Windsor has Canada's largest pay gap for women in jobs using tech skills: report
Women make 58 per cent of what men make at tech jobs in Windsor
The pay gap for women working tech jobs in Windsor is the highest in Canada's metropolitan areas, according to a report prepared by the Brookfield Institute using data from Statistics Canada.
The report said the average female tech worker in Windsor makes around $39,000 less — or 58 per cent — than what the average male makes.
The report also shows that Windsor women make up 16 per cent of the workforce that uses tech skills in their job, which is close to the national average.
The average tech worker is paid $88,770, or nearly twice as much as a non-tech worker in Windsor, according to the report.
Close behind Windsor is a $37,600-gap in Greater Sudbury and $31,800-gap in Thunder Bay.
"It's definitely disheartening because I know we can do better as a community," said Sarah Roddy, who is leading the new Windsor chapter of Canada Learning Code (CLC).
The organization aims to introduce people to coding who are not represented in the tech industry.
"It's not a good feeling at all because I'm very Windsor proud," said Roddy, who pointed to a previous study that placed Windsor as the worst city to be a woman in 2016 and 2017.
"We all like to believe we're doing the right thing and that we're treating others equally so I think this would be a shock to other people in the industry as well."
Report aims to spark conversation
The report used data collected from Statistic Canada's 2016 census, and it defined tech jobs by certain skills.
"We're going to choose skills that are directly involved in the use and production of technology at a sufficiently high level," said Viet Vu, an economist at the Brookfield Institute for Innovation + Entrepreneurship.
"If an occupation has a high requirement of just one of the skills that we choose, then that should be good enough to be a tech worker."
Those skills were listed in the report as follows: Interacting with computers, computers and electronics, engineering design, engineering and technology, programming and telecommunications.
Vu said other reports have looked at jobs that "sound tech, including things like programmers, even graphic designers without much thought," whereas this report includes jobs with tech skills, which some people may consider to fall under manufacturing.
In this report, 24.13 per cent of the tech occupations are mechanical engineers, which make up five per cent of tech occupations in Canada.
"There seems to be this transformation of workers and the kind of skills that's required to work in that exact same factory than you needed 20 or 30 years ago."
Wage gap not isolated to tech
While the report focuses on tech, Vu said the findings around the gender wage gap are not limited to those careers.
"That's not necessarily a problem that's endemic or isolated in tech, because you see other conversations that this gender issue is very systemic, it's across multiple industries," said Vu.
"So there's a lot of opportunities as well, especially in a place like Windsor, where the industry is changing where there's a lot of conversations about development and investment to be addressing that gender issue more broadly and not necessarily just in tech."
Doug Sartori, a tech consultant and founder of Windsor Hackforge, said the way the report labels tech jobs brings in a lot of what are normally called automotive jobs.
"I think it's a very reasonable way for them to slice the numbers," said Sartori, who calls those jobs in the report the jobs of the future.
He questions why those jobs, which will "become more and more important" to Windsor's economy with time, have such a wage and gender gap.
Addressing the problems
"We may have a gender problem in this city," said Sartori, citing the same reports that Roddy recalled about being a woman in Windsor.
"I know there are people who get it.

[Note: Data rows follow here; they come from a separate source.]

L-homocysteine biosynthesis in Thermoplasma volcanium (strain ATCC 51530 / DSM 4299 / JCM 9571 / NBRC 15438 / GSS1)

Class: Amino-acid biosynthesis

Sub-pathway: L-homocysteine from S-adenosyl-L-homocysteine
Step 1 of 1: Adenosylhomocysteinase, gene ahcY (TV1016), UniProt Q979Z4, EC 3.13.2.1
  S-adenosyl-L-homocysteine + H2O = L-homocysteine + adenosine [RHEA:21708]
  Cofactors: NAD(+)
  Location: Cytoplasm
  Evidence for the pathway: by sequence model
L-tryptophan biosynthesis in Citrobacter koseri (strain ATCC BAA-895 / CDC 4225-83 / SGSC4696)

Class: Amino-acid biosynthesis

Sub-pathway: L-tryptophan from chorismate
Step 5 of 5: Tryptophan synthase alpha chain, gene trpA (CKO_01336), UniProt A8AG60, EC 4.2.1.20
  (1S,2R)-1-C-(indol-3-yl)glycerol 3-phosphate + L-serine = D-glyceraldehyde 3-phosphate + L-tryptophan + H2O [RHEA:10532]
  Function: The alpha subunit is responsible for the aldol cleavage of indoleglycerol phosphate to indole and glyceraldehyde 3-phosphate.
  Evidence for the pathway: by sequence model
Step 5 of 5: Tryptophan synthase beta chain, gene trpB (CKO_01337), UniProt A8AG61, EC 4.2.1.20
  (1S,2R)-1-C-(indol-3-yl)glycerol 3-phosphate + L-serine = D-glyceraldehyde 3-phosphate + L-tryptophan + H2O [RHEA:10532]
  Cofactors: pyridoxal 5'-phosphate
  Function: The beta subunit is responsible for the synthesis of L-tryptophan from indole and L-serine.
  Evidence for the pathway: by sequence model
Organism: Bifidobacterium animalis subsp. lactis (strain AD011)

Sub-pathway: N(2)-acetyl-L-ornithine from L-glutamate
Step 2 of 4: Acetylglutamate kinase, gene argB (BLA_1247), UniProt B8DU56, EC 2.7.2.8
  N-acetyl-L-glutamate + ATP = N-acetyl-L-glutamyl 5-phosphate + ADP [RHEA:14629]
  Location: Cytoplasm
  Function: Catalyzes the ATP-dependent phosphorylation of N-acetyl-L-glutamate.
  Evidence for the pathway: by sequence model
Step 3 of 4: N-acetyl-gamma-glutamyl-phosphate reductase, gene argC (BLA_1245), UniProt B8DU54, EC 1.2.1.38
  N-acetyl-L-glutamate 5-semialdehyde + phosphate + NADP(+) = N-acetyl-L-glutamyl 5-phosphate + NADPH + H(+) [RHEA:21588]
  Location: Cytoplasm
  Evidence for the pathway: by sequence model

Sub-pathway: carbamoyl phosphate from bicarbonate
Step 1 of 1: Carbamoyl phosphate synthase large chain, gene carB (BLA_1154), UniProt B8DTW3, EC 6.3.4.16, 6.3.5.5
  hydrogencarbonate + L-glutamine + 2 ATP + H2O = carbamoyl phosphate + L-glutamate + 2 ADP + phosphate + 2 H(+) [RHEA:18633]
  hydrogencarbonate + NH4(+) + 2 ATP = carbamoyl phosphate + 2 ADP + phosphate + 2 H(+) [RHEA:18029]
  Cofactors: Mg(2+), Mn(2+)
  Evidence for the pathway: by sequence model

Pathway: L-arginine biosynthesis (amino-acid biosynthesis) in Bifidobacterium animalis subsp. lactis (strain AD011).
Organism: Methanosarcina acetivorans (strain ATCC 35395 / DSM 2834 / JCM 12185 / C2A)

Sub-pathway: 2-oxobutanoate from pyruvate
Step 1 of 3: Putative (R)-citramalate synthase CimA, gene cimA (MA_3793), UniProt Q8TJJ1, EC 2.3.3.21
  pyruvate + acetyl-CoA + H2O = (3R)-citramalate + CoA + H(+) [RHEA:19045]
  Evidence for the pathway: by sequence model

Sub-pathway: L-isoleucine from 2-oxobutanoate
Step 2 of 4: Ketol-acid reductoisomerase (NADP(+)), gene ilvC (MA_3790), UniProt Q8TJJ4, EC 1.1.1.86
  (2R)-2,3-dihydroxy-3-methylbutanoate + NADP(+) = (2S)-2-acetolactate + NADPH + H(+) [RHEA:22068]
  (2R,3R)-2,3-dihydroxy-3-methylpentanoate + NADP(+) = (S)-2-ethyl-2-hydroxy-3-oxobutanoate + NADPH + H(+) [RHEA:13493]
  Cofactors: Mg(2+)
  Function: Involved in the biosynthesis of branched-chain amino acids (BCAA). Catalyzes an alkyl-migration followed by a ketol-acid reduction of (S)-2-acetolactate (S2AL) to yield (R)-2,3-dihydroxy-isovalerate. In the isomerase reaction, S2AL is rearranged via a Mg-dependent methyl migration to produce 3-hydroxy-3-methyl-2-ketobutyrate (HMKB). In the reductase reaction, this 2-ketoacid undergoes a metal-dependent reduction by NADPH to yield (R)-2,3-dihydroxy-isovalerate.
  Evidence for the pathway: by sequence model
Step 3 of 4: Dihydroxy-acid dehydratase 1, gene ilvD1 (MA_1802), UniProt Q8TPV2, EC 4.2.1.9
  (2R)-2,3-dihydroxy-3-methylbutanoate => 3-methyl-2-oxobutanoate + H2O [RHEA:24809]
  (2R,3R)-2,3-dihydroxy-3-methylpentanoate => (S)-3-methyl-2-oxopentanoate + H2O [RHEA:27694]
  Cofactors: [2Fe-2S] cluster, Mg(2+)
  Function: Functions in the biosynthesis of branched-chain amino acids. Catalyzes the dehydration of (2R,3R)-2,3-dihydroxy-3-methylpentanoate (2,3-dihydroxy-3-methylvalerate) into 2-oxo-3-methylpentanoate (2-oxo-3-methylvalerate) and of (2R)-2,3-dihydroxy-3-methylbutanoate (2,3-dihydroxyisovalerate) into 2-oxo-3-methylbutanoate (2-oxoisovalerate), the penultimate precursor to L-isoleucine and L-valine, respectively.
  Evidence for the pathway: by sequence model
Step 3 of 4: Dihydroxy-acid dehydratase 2, gene ilvD2 (MA_3373), UniProt Q8TKM8, EC 4.2.1.9
  (2R)-2,3-dihydroxy-3-methylbutanoate => 3-methyl-2-oxobutanoate + H2O [RHEA:24809]
  (2R,3R)-2,3-dihydroxy-3-methylpentanoate => (S)-3-methyl-2-oxopentanoate + H2O [RHEA:27694]
  Cofactors: [2Fe-2S] cluster, Mg(2+)
  Evidence for the pathway: by sequence model

Pathway: L-isoleucine biosynthesis (amino-acid biosynthesis) in Methanosarcina acetivorans (strain ATCC 35395 / DSM 2834 / JCM 12185 / C2A).
L-valine biosynthesis in Brucella melitensis biotype 1 (strain ATCC 23456 / CCUG 17765 / NCTC 10094 / 16M)

Class: Amino-acid biosynthesis

Sub-pathway: L-valine from pyruvate
Step 2 of 4: Ketol-acid reductoisomerase (NADP(+)), gene ilvC (BMEI0624), UniProt Q8YI21, EC 1.1.1.86
  (2R)-2,3-dihydroxy-3-methylbutanoate + NADP(+) = (2S)-2-acetolactate + NADPH + H(+) [RHEA:22068]
  (2R,3R)-2,3-dihydroxy-3-methylpentanoate + NADP(+) = (S)-2-ethyl-2-hydroxy-3-oxobutanoate + NADPH + H(+) [RHEA:13493]
  Cofactors: Mg(2+)
  Function: Involved in the biosynthesis of branched-chain amino acids (BCAA). Catalyzes an alkyl-migration followed by a ketol-acid reduction of (S)-2-acetolactate (S2AL) to yield (R)-2,3-dihydroxy-isovalerate. In the isomerase reaction, S2AL is rearranged via a Mg-dependent methyl migration to produce 3-hydroxy-3-methyl-2-ketobutyrate (HMKB). In the reductase reaction, this 2-ketoacid undergoes a metal-dependent reduction by NADPH to yield (R)-2,3-dihydroxy-isovalerate.
  Evidence for the pathway: by sequence model
Step 3 of 4: Dihydroxy-acid dehydratase, gene ilvD (BMEI1848), UniProt Q8YEN0, EC 4.2.1.9
  (2R)-2,3-dihydroxy-3-methylbutanoate => 3-methyl-2-oxobutanoate + H2O [RHEA:24809]
  (2R,3R)-2,3-dihydroxy-3-methylpentanoate => (S)-3-methyl-2-oxopentanoate + H2O [RHEA:27694]
  Cofactors: [2Fe-2S] cluster, Mg(2+)
  Function: Functions in the biosynthesis of branched-chain amino acids. Catalyzes the dehydration of (2R,3R)-2,3-dihydroxy-3-methylpentanoate (2,3-dihydroxy-3-methylvalerate) into 2-oxo-3-methylpentanoate (2-oxo-3-methylvalerate) and of (2R)-2,3-dihydroxy-3-methylbutanoate (2,3-dihydroxyisovalerate) into 2-oxo-3-methylbutanoate (2-oxoisovalerate), the penultimate precursor to L-isoleucine and L-valine, respectively.
  Evidence for the pathway: by sequence model
Organism: Nicotiana tabacum (Common tobacco)

Sub-pathway: L-methionine from S-methyl-5-thio-alpha-D-ribose 1-phosphate
Step 1 of 6: Methylthioribose-1-phosphate isomerase, gene CIG2, UniProt Q948X8, EC 5.3.1.23
  5-(methylsulfanyl)-alpha-D-ribose 1-phosphate = 5-(methylsulfanyl)-D-ribulose 1-phosphate [RHEA:19989]
  Location: Cytoplasm. Nucleus
  Evidence for the pathway: by sequence model

Pathway: L-methionine biosynthesis via salvage pathway (amino-acid biosynthesis) in Nicotiana tabacum (Common tobacco).
L-tryptophan biosynthesis in Dictyoglomus thermophilum (strain ATCC 35947 / DSM 3960 / H-6-12)

Class: Amino-acid biosynthesis

Sub-pathway: L-tryptophan from chorismate
Step 2 of 5: Anthranilate phosphoribosyltransferase, gene trpD (DICTH_0531), UniProt B5YD05, EC 2.4.2.18
  N-(5-phospho-beta-D-ribosyl)anthranilate + diphosphate = 5-phospho-alpha-D-ribose 1-diphosphate + anthranilate [RHEA:11768]
  Cofactors: Mg(2+)
  Evidence for the pathway: by sequence model
Step 5 of 5: Tryptophan synthase alpha chain, gene trpA (DICTH_0535), UniProt B5YD09, EC 4.2.1.20
  (1S,2R)-1-C-(indol-3-yl)glycerol 3-phosphate + L-serine = D-glyceraldehyde 3-phosphate + L-tryptophan + H2O [RHEA:10532]
  Function: The alpha subunit is responsible for the aldol cleavage of indoleglycerol phosphate to indole and glyceraldehyde 3-phosphate.
  Evidence for the pathway: by sequence model
Pathway: L-isoleucine biosynthesis
Organism: Serratia proteamaculans (strain 568)

Class: Amino-acid biosynthesis

Sub-pathway: L-isoleucine from 2-oxobutanoate
Step 2 of 4: Ketol-acid reductoisomerase (NADP(+)), gene ilvC (Spro_4751), UniProt A8GL54, EC 1.1.1.86
  (2R)-2,3-dihydroxy-3-methylbutanoate + NADP(+) = (2S)-2-acetolactate + NADPH + H(+) [RHEA:22068]
  (2R,3R)-2,3-dihydroxy-3-methylpentanoate + NADP(+) = (S)-2-ethyl-2-hydroxy-3-oxobutanoate + NADPH + H(+) [RHEA:13493]
  Cofactors: Mg(2+)
  Function: Involved in the biosynthesis of branched-chain amino acids (BCAA). Catalyzes an alkyl-migration followed by a ketol-acid reduction of (S)-2-acetolactate (S2AL) to yield (R)-2,3-dihydroxy-isovalerate. In the isomerase reaction, S2AL is rearranged via a Mg-dependent methyl migration to produce 3-hydroxy-3-methyl-2-ketobutyrate (HMKB). In the reductase reaction, this 2-ketoacid undergoes a metal-dependent reduction by NADPH to yield (R)-2,3-dihydroxy-isovalerate.
  Evidence for the pathway: by sequence model
Step 3 of 4: Dihydroxy-acid dehydratase, gene ilvD (Spro_4757), UniProt A8GL60, EC 4.2.1.9
  (2R)-2,3-dihydroxy-3-methylbutanoate => 3-methyl-2-oxobutanoate + H2O [RHEA:24809]
  (2R,3R)-2,3-dihydroxy-3-methylpentanoate => (S)-3-methyl-2-oxopentanoate + H2O [RHEA:27694]
  Cofactors: [2Fe-2S] cluster, Mg(2+)
  Evidence for the pathway: by sequence model
Organism: Salmonella heidelberg (strain SL476)

Sub-pathway: glycine from L-serine
Step 1 of 1: Serine hydroxymethyltransferase, gene glyA (SeHA_C2817), UniProt B4TDC8, EC 2.1.2.1
  (6R)-5,10-methylene-5,6,7,8-tetrahydrofolate + glycine + H2O = (6S)-5,6,7,8-tetrahydrofolate + L-serine [RHEA:15481]
  Cofactors: pyridoxal 5'-phosphate
  Location: Cytoplasm
  Function: Catalyzes the reversible interconversion of serine and glycine with tetrahydrofolate (THF) serving as the one-carbon carrier. This reaction serves as the major source of one-carbon groups required for the biosynthesis of purines, thymidylate, methionine, and other important biomolecules. Also exhibits THF-independent aldolase activity toward beta-hydroxyamino acids, producing glycine and aldehydes, via a retro-aldol mechanism.
  Evidence for the pathway: by sequence model

Pathway: glycine biosynthesis (amino-acid biosynthesis) in Salmonella heidelberg (strain SL476).
Organism: Schizosaccharomyces pombe (strain 972 / ATCC 24843) (Fission yeast)

Sub-pathway: L-valine from pyruvate
Step 1 of 4: Probable acetolactate synthase small subunit, gene SPBC14C8.04, UniProt O60086
  Location: Cytoplasm
  Function: Stimulates activity of the acetolactate synthase catalytic subunit ilv1.
Step 1 of 4: Acetolactate synthase, mitochondrial, gene ilv1, UniProt P36620, EC 2.2.1.6
  2 pyruvate + H(+) = (2S)-2-acetolactate + CO2 [RHEA:25249]
  Cofactors: Mg(2+), thiamine diphosphate
  Location: Mitochondrion
Step 2 of 4: Probable ketol-acid reductoisomerase, mitochondrial, gene ilv5, UniProt P78827, EC 1.1.1.86
  (2R)-2,3-dihydroxy-3-methylbutanoate + NADP(+) = (2S)-2-acetolactate + NADPH + H(+) [RHEA:22068]
  (2R,3R)-2,3-dihydroxy-3-methylpentanoate + NADP(+) = (S)-2-ethyl-2-hydroxy-3-oxobutanoate + NADPH + H(+) [RHEA:13493]
  Cofactors: Mg(2+)
  Location: Mitochondrion
Step 3 of 4: Dihydroxy-acid dehydratase, mitochondrial, gene SPAC17G8.06c, UniProt Q10318, EC 4.2.1.9
  (2R)-2,3-dihydroxy-3-methylbutanoate => 3-methyl-2-oxobutanoate + H2O [RHEA:24809]
  (2R,3R)-2,3-dihydroxy-3-methylpentanoate => (S)-3-methyl-2-oxopentanoate + H2O [RHEA:27694]
  Cofactors: [2Fe-2S] cluster, Mg(2+)
  Location: Mitochondrion
  Function: Dihydroxyacid dehydratase that catalyzes the third step in the common pathway leading to biosynthesis of branched-chain amino acids. Catalyzes the dehydration of (2R,3R)-2,3-dihydroxy-3-methylpentanoate (2,3-dihydroxy-3-methylvalerate) into 2-oxo-3-methylpentanoate (2-oxo-3-methylvalerate) and of (2R)-2,3-dihydroxy-3-methylbutanoate (2,3-dihydroxyisovalerate) into 2-oxo-3-methylbutanoate (2-oxoisovalerate), the penultimate precursor to L-isoleucine and L-valine, respectively.
  Evidence for the pathway: curator inference

Pathway: L-valine biosynthesis (amino-acid biosynthesis) in Schizosaccharomyces pombe (strain 972 / ATCC 24843) (Fission yeast).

I know there are people out there working hard on these issues," he said.
"But I think that it's time for the community as a whole to really recognize that we have some challenges here that we're not going to address by looking the other way."
Roddy, who said the events run by CLC have been well-attended and gained traction in the community, said she didn't notice the pay gap when she first started because salary is usually a private matter.
"I'm sure if they saw this report they would not be all that happy, but the impression I have been getting is that most people feel like they're being paid what they should be paid."
She suggests people support female leaders in the industry to push for change, something she's noticed with her work at CLC.
"The community so far has been fantastic, they've been on my side 100 per cent, reached out a hand even when I'm not necessarily asking for help," said Roddy.
"I think if we were to do that for more women it would empower them to move up in the ranks and hopefully see that pay gap go away."